- What the exercise asks:
Set out exactly every line of the entries below, starting at the line that holds "Possible Mus musculus" and stopping after the line that holds "Paper: The role".

- Excerpts from a dataset:
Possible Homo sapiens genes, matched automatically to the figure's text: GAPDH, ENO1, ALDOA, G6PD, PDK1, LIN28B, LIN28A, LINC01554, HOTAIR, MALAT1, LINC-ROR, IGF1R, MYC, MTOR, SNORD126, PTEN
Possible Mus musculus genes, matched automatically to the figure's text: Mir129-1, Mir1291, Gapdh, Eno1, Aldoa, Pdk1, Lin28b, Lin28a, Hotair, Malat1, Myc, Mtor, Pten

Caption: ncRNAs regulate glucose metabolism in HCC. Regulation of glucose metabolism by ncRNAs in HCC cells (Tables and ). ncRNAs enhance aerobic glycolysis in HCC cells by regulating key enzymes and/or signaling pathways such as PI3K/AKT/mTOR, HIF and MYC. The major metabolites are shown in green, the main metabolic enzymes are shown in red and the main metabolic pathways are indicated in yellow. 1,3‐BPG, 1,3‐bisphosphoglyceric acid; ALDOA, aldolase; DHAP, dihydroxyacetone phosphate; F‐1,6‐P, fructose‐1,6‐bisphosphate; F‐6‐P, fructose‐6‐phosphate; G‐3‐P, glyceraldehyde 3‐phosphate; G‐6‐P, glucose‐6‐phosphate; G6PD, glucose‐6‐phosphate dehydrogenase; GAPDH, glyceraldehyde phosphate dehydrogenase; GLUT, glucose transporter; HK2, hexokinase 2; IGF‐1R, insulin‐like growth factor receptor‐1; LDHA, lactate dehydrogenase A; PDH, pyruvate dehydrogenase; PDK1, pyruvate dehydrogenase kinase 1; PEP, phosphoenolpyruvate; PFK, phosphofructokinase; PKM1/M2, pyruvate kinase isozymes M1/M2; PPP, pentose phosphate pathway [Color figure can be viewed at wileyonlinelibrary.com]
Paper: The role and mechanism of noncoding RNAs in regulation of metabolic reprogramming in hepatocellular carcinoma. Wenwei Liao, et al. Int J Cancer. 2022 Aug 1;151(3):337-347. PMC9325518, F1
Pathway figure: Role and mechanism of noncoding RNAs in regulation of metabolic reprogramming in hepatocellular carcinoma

- Output of the exercise:
Possible Mus musculus genes, matched automatically to the figure's text: Mir129-1, Mir1291, Gapdh, Eno1, Aldoa, Pdk1, Lin28b, Lin28a, Hotair, Malat1, Myc, Mtor, Pten

Caption: ncRNAs regulate glucose metabolism in HCC. Regulation of glucose metabolism by ncRNAs in HCC cells (Tables and ). ncRNAs enhance aerobic glycolysis in HCC cells by regulating key enzymes and/or signaling pathways such as PI3K/AKT/mTOR, HIF and MYC. The major metabolites are shown in green, the main metabolic enzymes are shown in red and the main metabolic pathways are indicated in yellow. 1,3‐BPG, 1,3‐bisphosphoglyceric acid; ALDOA, aldolase; DHAP, dihydroxyacetone phosphate; F‐1,6‐P, fructose‐1,6‐bisphosphate; F‐6‐P, fructose‐6‐phosphate; G‐3‐P, glyceraldehyde 3‐phosphate; G‐6‐P, glucose‐6‐phosphate; G6PD, glucose‐6‐phosphate dehydrogenase; GAPDH, glyceraldehyde phosphate dehydrogenase; GLUT, glucose transporter; HK2, hexokinase 2; IGF‐1R, insulin‐like growth factor receptor‐1; LDHA, lactate dehydrogenase A; PDH, pyruvate dehydrogenase; PDK1, pyruvate dehydrogenase kinase 1; PEP, phosphoenolpyruvate; PFK, phosphofructokinase; PKM1/M2, pyruvate kinase isozymes M1/M2; PPP, pentose phosphate pathway [Color figure can be viewed at wileyonlinelibrary.com]
Paper: The role and mechanism of noncoding RNAs in regulation of metabolic reprogramming in hepatocellular carcinoma. Wenwei Liao, et al. Int J Cancer. 2022 Aug 1;151(3):337-347. PMC9325518, F1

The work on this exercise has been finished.